Earll's 14-year-old son, Charles Frederick Earll, said that he'd eaten supper at his aunt's home and returned at around 10:30 p.m. He was awakened by the sound of his father asking, "Is your name Davis?" He said he saw the body in the hall but didn't hear his father make any exclamation about it. He, Charles Jr., said he didn't recall ever having seen the woman before.

Earl was shown a watch case and a small watch which had been found in the bureau of his office. He admitted that Etta had left it with him two or three weeks ago, "as she supposed, for the purpose of securing me for my services." When asked why he accepted the watch if he was treating Etta out of charity, he replied that the watch was precious to Etta and she wanted to get it repaired "and urged me to take possession of it and keep it for the present."

Etta's body was brought into Earll's office and placed on a table for the post-mortem examination. Etta was plump, weighing around 140 pounds. In her right hand was a bottle containing 3 or 4 drams of chloroform. Bloody froth was oozing from her nose. Her internal organs were normal and healthy except for inflamed reproductive organs. Bluthardt couldn't seem to make up his mind what had caused Etta's death. He said at an injection of water, which Earll said he'd administered, would constitute "no practice," not malpractice. But he also postulated that the injection might have caused sudden death from an embolism. But then, an embolism might have been caused by a disease of the blood vessels which would then throw off a clot. Bluthardt first sent a written opinion to the coroner giving peritonitis as the cause of death, but under questioning said that he should have added "and shock" either before of after "peritonitis." Her brains, lungs, and liver looked healthy but her stomach was irritated and her intestines and peritoneum were inflamed. He believed that her death was due to acute peri-metritis caused by an abortion attenpt. Etta was, he said, about three months into her pregnancy at the time of her death.

18-year-old, two months shy of turning 19

Earll's attorney, Gus Van Buren, admitted in court that his client had indeed performed a procedure on Etta Carl. As the Daily Inter Ocean reported, Van Buren "spoke of his client, Earll, as one who had intended to do the young woman a service and not an injury. It was a benevolent act, he said, that a doctor did when he sought to relieve a woman of shame and the possibility of dishonor and not a manevolent one. In this case the girl had come to him and begged to be relieved of her child. Earll had operated upon her, but his manipulations were harmless, and done with the attempt of leading her to believe that he was ridding her of the child, when in fact he was not doing so. Death came while she was in Earll's office. It was like a thunder-clap to him, startling in the extreme. He knew not what to do, and in a moment of thoughtlessness carried her into the hallway, where the police officer found him."
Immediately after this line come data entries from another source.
One subsystem of AGORA 1.03 Clostridium sordellii ATCC 9714, a genome-scale metabolic model of Clostridium sordellii ATCC 9714: 26 reactions and 65 genes.

reaction | equation | compartment | EC | gene rule | PMID
1-Pyrroline-4-hydroxy-2-carboxylate aminohydrolase (decyclizing) | 1-Pyrroline-4-hydroxy-2-carboxylate + H2O + H+ ⇌ 2,5-Dioxopentanoate + Ammonium | cytosol | - | g.209151.CDS.4018 or g.209151.CDS.4691 or g.209151.CDS.4881 | -
5-Aminopentanoate:lipoate oxidoreductase (cyclizing) | 5-Aminopentanoate + Lipoate ⇌ dihydrolipoate + H+ + D-proline | cytosol | - | (g.209151.CDS.5623 or g.209151.CDS.5556 or g.209151.CDS.5771) or (g.209151.CDS.5724 or g.209151.CDS.5385 or g.209151.CDS.5338 or g.209151.CDS.5242) or (g.209151.CDS.5385 or g.209151.CDS.5724 or g.209151.CDS.5338 or g.209151.CDS.5242) | -
proline racemase | L-proline ⇌ D-proline | cytosol | - | g.209151.CDS.5064 | -
Adenosylmethionine decarboxylase | S-Adenosyl-L-methionine + H+ ⇌ S-Adenosylmethioninamine + CO2 | cytosol | - | g.209151.CDS.4276 | -
amidase | 4-Guanidinobutanamide + H2O → 4-Guanidinobutanoate + Ammonium | cytosol | 3.5.1.4 | g.209151.CDS.2135 or g.209151.CDS.2717 | -
amidase | H2O + 2-Phenylacetamide → Ammonium + phenylacetate | cytosol | 3.5.1.11, 3.5.1.4 | g.209151.CDS.2135 or g.209151.CDS.2717 | -
amidase | Acetamide + H2O → acetate + Ammonium | cytosol | 3.5.1.4 | g.209151.CDS.2717 or g.209151.CDS.2135 | -
amidase | Acrylamide + H2O → acrylate + Ammonium | cytosol | 3.5.1.4 | g.209151.CDS.2135 or g.209151.CDS.2717 | -
Arginine deiminase | L-argininium(1+) + H2O → L-citrulline + Ammonium | cytosol | - | (g.209151.CDS.3246 or g.209151.CDS.4478 or g.209151.CDS.4083 or g.209151.CDS.3292 or g.209151.CDS.4617) or (g.209151.CDS.3292 or g.209151.CDS.4617 or g.209151.CDS.4083 or g.209151.CDS.4478 or g.209151.CDS.3246) | -
arginine decarboxylase | L-argininium(1+) + H+ → agmatinium(2+) + CO2 | cytosol | 4.1.1.19 | g.209151.CDS.4998 or g.209151.CDS.4379 or g.209151.CDS.4511 or g.209151.CDS.5344 | -
agmatinase | agmatinium(2+) + H2O → Putrescine + Urea | cytosol | 3.5.3.11 | g.209151.CDS.4639 | -
urease | H2O + 2 H+ + Urea → CO2 + 2 Ammonium | cytosol | 3.5.1.5 | (g.209151.CDS.4977 and g.209151.CDS.5248 and (g.209151.CDS.5077 or g.209151.CDS.5148 or g.209151.CDS.5499 or g.209151.CDS.5420)) or (g.209151.CDS.5251 and unknown gene and g.209151.CDS.5593 and g.209151.CDS.4925) | -
Carbamate kinase | ATP + CO2 + Ammonium ⇌ ADP + Carbamoyl phosphate + 2 H+ | cytosol | 2.7.2.2 | g.209151.CDS.3063 or g.209151.CDS.3215 or g.209151.CDS.4806 | -
L-Erythro-4-Hydroxyglutamate:2-Oxoglutarate Aminotransferase | 2-Oxoglutarate + erythro-4-hydroxy-L-glutamate(1-) → 4-hydroxy-2-oxoglutarate(2-) + L-glutamate(1-) | cytosol | 2.6.1.23 | g.209151.CDS.179 or g.209151.CDS.2961 or g.209151.CDS.99 or g.209151.CDS.124 or g.209151.CDS.3271 or g.209151.CDS.3127 or g.209151.CDS.3787 or g.209151.CDS.5198 or g.209151.CDS.941 or g.209151.CDS.4840 or g.209151.CDS.5309 or g.209151.CDS.235 or g.209151.CDS.1854 or g.209151.CDS.1761 or g.209151.CDS.4648 or g.209151.CDS.2985 | -
2-dehydro-3-deoxy-phosphogluconate aldolase | 4-hydroxy-2-oxoglutarate(2-) ⇌ glyoxylate + pyruvate | cytosol | 4.1.3.16, 4.1.3.42 | ((g.209151.CDS.4947 or g.209151.CDS.4984) and (g.209151.CDS.4984 or g.209151.CDS.4947)) or (g.209151.CDS.4947 or g.209151.CDS.4984) | -
gamma-glutamyl-gamma aminobutyric acid dehydrogenase | gamma-glutamyl-gamma-butyraldehyde + H2O + NADP+ ⇌ gamma-glutamyl-gamma aminobutyric acid + 2 H+ + NADPH | cytosol | 1.2.1.- | g.209151.CDS.2806 or g.209151.CDS.2838 | -
Gamma-glutamyl-gamma aminobutyric acid dehydrogenase, NAD | gamma-glutamyl-gamma-butyraldehyde + H2O + NAD+ ⇌ gamma-glutamyl-gamma aminobutyric acid + 2 H+ + NADH | cytosol | - | g.209151.CDS.2838 or g.209151.CDS.2806 | -
methylthioadenosine nucleosidase | 5-Methylthioadenosine + H2O → 5-Methylthio-D-ribose + Adenine | cytosol | 3.2.2.16, 3.2.2.9 | (g.209151.CDS.2820 or g.209151.CDS.1631 or g.209151.CDS.1274 or g.209151.CDS.2346) and (g.209151.CDS.2820 or g.209151.CDS.2346 or g.209151.CDS.1274 or g.209151.CDS.1631) | -
ornithine cyclodeaminase | Ornithine → Ammonium + L-proline | cytosol | 4.3.1.12 | g.209151.CDS.4879 or g.209151.CDS.4791 | -
L-ProlineNADP+ 5-oxidoreductase | NADP+ + L-proline ⇌ 1-Pyrroline-5-carboxylate + 2 H+ + NADPH | cytosol | - | g.209151.CDS.4350 or g.209151.CDS.4517 | -
L-ProlineNAD+ 5-Oxidoreductase | NAD+ + L-proline → 1-Pyrroline-5-carboxylate + 2 H+ + NADH | cytosol | 1.5.1.2, 1.5.99.8 | g.209151.CDS.4350 or g.209151.CDS.4517 | -
Proline Dehydrogenase | FAD + L-proline → 1-Pyrroline-5-carboxylate + FADH2 + H+ | cytosol | 1.5.-.-, 1.5.99.8 | - | -
Proline dehydrogenase (trans-4-Hydroxy-L-proline) | trans-4-hydroxy-L-proline + FAD ⇌ L-1-Pyrroline-3-hydroxy-5-carboxylate + FADH2 + H+ | cytosol | - | - | -
Succinylarginine dihydrolase | 2 H2O + 2 H+ + N2-Succinyl-L-arginine → CO2 + 2 Ammonium + N2-Succinyl-L-ornithine | cytosol | 3.5.3.23 | g.209151.CDS.4478 or g.209151.CDS.3246 or g.209151.CDS.3292 or g.209151.CDS.4617 or g.209151.CDS.4083 | -
Spermidine acetyltransferase | Acetyl-CoA + Spermidine → N(1)-acetylspermidinium(2+) + CoA + H+ | cytosol | 2.3.1.57 | g.209151.CDS.3277 | -
Spermidine acetyltransferase (N8) | Acetyl-CoA + Spermidine → CoA + H+ + N(8)-acetylspermidinium(2+) | cytosol | 2.3.1.57, 2.6.1.29 | g.209151.CDS.3277 | -

Subsystem: Arginine and proline metabolism
103817.8 (emmamglass/ProbioticsAndWomensHealth): Naphthalene degradation
Organism: Janibacter terrae
5 reactions and 7 genes.
The model file names no subsystems; reactions are grouped by the subsystem or pathway that their identifiers have in BiGG, VMH, KEGG or MetaCyc.

reaction | equation | compartment | EC | gene rule | PMID
Salicylate,Nadh:Oxygen Oxidoreductase (1-Hydroxylating,Decarboxylating) | m-Cresotic acid + NADH + O2 + 2 H+ -> H2O + NAD + CO2 + 4-Methylcatechol | cytosol | 1.14.13.1 | mprt:ET475_03565 | -
Salicylate,Nadh:Oxygen Oxidoreductase (1-Hydroxylating,Decarboxylating) | 3-Methylsalicylate + NADH + O2 + 2 H+ -> H2O + NAD + CO2 + 3-Methylcatechol | cytosol | 1.14.13.1 | mprt:ET475_03565 | -
Salicylate,Nadh:Oxygen Oxidoreductase (1-Hydroxylating,Decarboxylating) | 4-Hydroxymethylsalicylate + NADH + O2 + 2 H+ -> 4-Hydroxymethylcatechol + H2O + NAD + CO2 | cytosol | 1.14.13.1 | mprt:ET475_03565 | -
Alcohol:Nad+ Oxidoreductase | (2-Naphthyl)methanol + NAD <-> 2-Naphthaldehyde + NADH + H+ | cytosol | 1.1.1.1 | ica:Intca_0899 or tvo:TVG1348694 or hya:HY04AAS1_1631 or bxe:Bxe_B2518 or btk:BT9727_0165 or msm:MSMEG_6616 | -
1-Hydroxymethylnaphthalene:Nad+ Oxidoreductase | 1-Naphthalenemethanol + NAD <-> 1-Naphthaldehyde + NADH + H+ | cytosol | 1.1.1.1 | ica:Intca_0899 or tvo:TVG1348694 or hya:HY04AAS1_1631 or bxe:Bxe_B2518 or btk:BT9727_0165 or msm:MSMEG_6616 | -
One subsystem of AGORA2 Salmonella enterica subsp enterica serovar Anatum str 06 0532, a genome-scale metabolic model of Salmonella enterica subsp enterica serovar Anatum str 06 0532, version 2.01: 4 reactions and 8 genes.

1. Retinol Dehydrogenase (All-Trans), EC 1.1.1.1, 1.1.1.105
   NAD+ + All-trans-Retinol <-> H+ + NADH + All-trans-Retinal  (cytosol)
   Genes: WP_000152557.1 or L089_RS0105025 or WP_000864924.1 or L089_RS0116590 or L089_RS0117540

2. Retinol Isomerase (11-Cis), EC 5.2.1.7
   All-trans-Retinol <-> 11-cis-retinol  (cytosol)
   Genes: WP_001216339.1

3. Long-Chain-Alcohol O-Fatty-Acyltransferase, EC 2.3.1.75, 2.3.1.76, 2.3.1.135
   Palmitoyl-CoA (n-C16:0CoA) + 11-cis-retinol <-> 11-Cis-Retinyl-Palmitate + CoA  (cytosol)
   Genes: L089_RS0106980 or WP_000086692.1

4. Acyl-CoA:retinol O-acyltransferase
   Acyl coenzyme A + All-trans-Retinol <-> Retinyl Ester + CoA + H+  (cytosol)
   Genes: L089_RS0106980 or WP_000086692.1

Subsystem: Vitamin A metabolism
filtered-Reactions.tbl (DriesClose/Validation-PaRMMoSaHN): 4,5-dichlorocatechol degradation
Organism: an organism or community that the file does not name
3 reactions and 3 genes.

1. 3-oxoadipate:NAD+ oxidoreductase (rxn02141_c0), EC 1.3.1.32
   H+ + NADH + Maleylacetate -> NAD + 3-Oxoadipate  (cytosol)
   Genes: EGBHEG_04120 or EGBHEG_26430 or EGBHEG_26450

2. 3-oxoadipate:NADP+ oxidoreductase (rxn02142_c0), EC 1.3.1.32
   H+ + NADPH + Maleylacetate -> NADP + 3-Oxoadipate  (cytosol)
   Genes: EGBHEG_04120 or EGBHEG_26430 or EGBHEG_26450

3. maleylacetate reductase (rxn16086_c0), EC 1.3.1.32
   H+ + NADH + 5-Methylmaleylacetate -> NAD + 2-Methyl-3-oxoadipate  (cytosol)
   Genes: EGBHEG_04120 or EGBHEG_26430 or EGBHEG_26450
One subsystem of Path2Models BMID000000141495, a genome-scale metabolic model of Bifidobacterium animalis subsp. lactis (strain BB-12): 5 reactions and 5 genes.
The model assigns no subsystems; reactions are grouped by the KEGG pathway of their KEGG reaction. Arrows are two-way because the pipeline did not curate directions.

reaction | equation | compartment | EC | gene rule | PMID
1D-myo-inositol-3-phosphate lyase (isomerizing) | beta-D-glucose 6-phosphate(2-) <-> 1D-myo-inositol 3-phosphate(2-) | intracellular | 5.5.1.4 | BIF_00908 | -
1D-myo-Inositol 3-phosphate phosphohydrolase | H2O + 1D-myo-inositol 3-phosphate(2-) <-> myo-inositol + phosphate | intracellular | 3.1.3.25 | BIF_01342 | -
dTDPglucose 4,6-hydro-lyase | H2O + dTDP-4-dehydro-6-deoxy-alpha-D-glucose <-> dTDP-alpha-D-glucose | intracellular | 4.2.1.46 | BIF_01541 | -
dTTP:alpha-D-glucose-1-phosphate thymidylyltransferase | H(+) + diphosphate(3-) + dTDP-alpha-D-glucose <-> H(+) + dTTP(3-) + alpha-D-glucose 1-phosphate(2-) | intracellular | 2.7.7.24, 2.7.7.33 | BIF_01544 | -
alpha-D-Glucose 1-phosphate 1,6-phosphomutase | beta-D-glucose 6-phosphate(2-) <-> alpha-D-glucose 1-phosphate(2-) | intracellular | 5.4.2.2, 5.4.2.5 | BIF_01321 | -

Genes: BIF_01342, BIF_00908, BIF_01541, BIF_01544, BIF_01321

Subsystem: Streptomycin biosynthesis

Earll testified at the Coroner's Inquest that Etta had come to him five or six weeks prior to hear death asking him to perform an abortion. He had refused, but she kept coming back to his office and asking for an abortion so he decided to perform a fake abortion in order to placate her.

Earll admitted that a watch found in his possession was Etta's and that she had given it to him. The instruments found in Earll's office were normal obstetrical instruments.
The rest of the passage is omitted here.